** TASK BRIEF **
Show each line from the records below in which the word "system" occurs.

(Data extracted from a collection)
Copper export via ATPase | ATP [cytosol] + Cu2+ [cytosol] + H2O [cytosol] -> ADP [cytosol] + H+ [cytosol] + Phosphate [cytosol] + Cu2+ [extracellular space] | several | 3.6.3.4 | WP_009374088.1 or WP_053995256.1 | -
Cytidine transport in via proton symport | Cytidine [extracellular space] + H+ [extracellular space] -> Cytidine [cytosol] + H+ [cytosol] | several | - | WP_053996647.1 | -
Diacetyl transport out via proton antiport | H+ [extracellular space] + Diacetyl [cytosol] -> H+ [cytosol] + Diacetyl [extracellular space] | several | - | - | -
D-alanine transport via proton symport | D-Alanine [extracellular space] + H+ [extracellular space] <-> D-Alanine [cytosol] + H+ [cytosol] | several | - | WP_053994410.1 or WP_053996654.1 | -
Dipeptide transport via ABC system  cgly | ATP [cytosol] + H2O [cytosol] + Cys-Gly [extracellular space] -> ADP [cytosol] + Cys-Gly [cytosol] + H+ [cytosol] + Phosphate [cytosol] | several | - | WP_053993864.1 and WP_053993865.1 and WP_053993866.1 and WP_053993867.1 | -
D-serine transport via proton symport | H+ [extracellular space] + D-Serine [extracellular space] <-> H+ [cytosol] + D-Serine [cytosol] | several | - | WP_053994410.1 | -
Ethanolamine transport inout via proton symport | Ethanolamine [extracellular space] + H+ [extracellular space] -> Ethanolamine [cytosol] + H+ [cytosol] | several | - | WP_053995840.1 or WP_053996062.1 | -
Ethanesulfonate transport via ABC system | ATP [cytosol] + H2O [cytosol] + Ethanesulfonate [extracellular space] -> ADP [cytosol] + H+ [cytosol] + Phosphate [cytosol] + Ethanesulfonate [cytosol] | several | - | WP_053993745.1 and WP_053993746.1 and WP_053993747.1 | -
Iron (II) transport via ABC system | ATP [cytosol] + H2O [cytosol] + Fe2+ [extracellular space] -> ADP [cytosol] + Fe2+ [cytosol] + H+ [cytosol] + Phosphate [cytosol] | several | - | WP_053996303.1 or WP_053997083.1 or (WP_053995029.1 and WP_053996842.1 and WP_053996985.1) | -
Iron (III) transport via ABC system | ATP [cytosol] + H2O [cytosol] + Fe3+ [extracellular space] -> ADP [cytosol] + Fe3+ [cytosol] + H+ [cytosol] + Phosphate [cytosol] | several | 3.6.3.30 | (WP_053993774.1 and WP_053993775.1 and WP_053993776.1) or (WP_053993774.1 and WP_053993775.1 and WP_053995318.1) or (WP_053993774.1 and WP_053993775.1 and WP_053996880.1) or (WP_053993774.1 and WP_053993776.1 and WP_053995317.1) or (WP_053993774.1 and WP_053995317.1 and WP_053995318.1) or (WP_053993774.1 and WP_053995317.1 and WP_053996880.1) | -
Ferric iron uptake, plasma membrane | Fe3+ [extracellular space] -> Fe3+ [cytosol] | several | - | WP_053995910.1 and WP_053995911.1 and WP_053995912.1 | -
Fumarate reversible transport via symport | Fumarate [extracellular space] + H+ [extracellular space] <-> Fumarate [cytosol] + H+ [cytosol] | several | - | WP_053993298.1 or WP_053996162.1 | -
D galactose transport in via proton symport | D-Galactose [extracellular space] + H+ [extracellular space] -> D-Galactose [cytosol] + H+ [cytosol] | several | - | WP_053993431.1 | -
Galactitol transport via PEP:Pyr PTS | Phosphoenolpyruvate [cytosol] + Galactitol [extracellular space] -> Galactitol 1-phosphate [cytosol] + Pyruvate [cytosol] | several | - | - | -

** EXERCISE OUTPUT **
Dipeptide transport via ABC system  cgly | ATP [cytosol] + H2O [cytosol] + Cys-Gly [extracellular space] -> ADP [cytosol] + Cys-Gly [cytosol] + H+ [cytosol] + Phosphate [cytosol] | several | - | WP_053993864.1 and WP_053993865.1 and WP_053993866.1 and WP_053993867.1 | -
Ethanesulfonate transport via ABC system | ATP [cytosol] + H2O [cytosol] + Ethanesulfonate [extracellular space] -> ADP [cytosol] + H+ [cytosol] + Phosphate [cytosol] + Ethanesulfonate [cytosol] | several | - | WP_053993745.1 and WP_053993746.1 and WP_053993747.1 | -
Iron (II) transport via ABC system | ATP [cytosol] + H2O [cytosol] + Fe2+ [extracellular space] -> ADP [cytosol] + Fe2+ [cytosol] + H+ [cytosol] + Phosphate [cytosol] | several | - | WP_053996303.1 or WP_053997083.1 or (WP_053995029.1 and WP_053996842.1 and WP_053996985.1) | -
Iron (III) transport via ABC system | ATP [cytosol] + H2O [cytosol] + Fe3+ [extracellular space] -> ADP [cytosol] + Fe3+ [cytosol] + H+ [cytosol] + Phosphate [cytosol] | several | 3.6.3.30 | (WP_053993774.1 and WP_053993775.1 and WP_053993776.1) or (WP_053993774.1 and WP_053993775.1 and WP_053995318.1) or (WP_053993774.1 and WP_053993775.1 and WP_053996880.1) or (WP_053993774.1 and WP_053993776.1 and WP_053995317.1) or (WP_053993774.1 and WP_053995317.1 and WP_053995318.1) or (WP_053993774.1 and WP_053995317.1 and WP_053996880.1) | -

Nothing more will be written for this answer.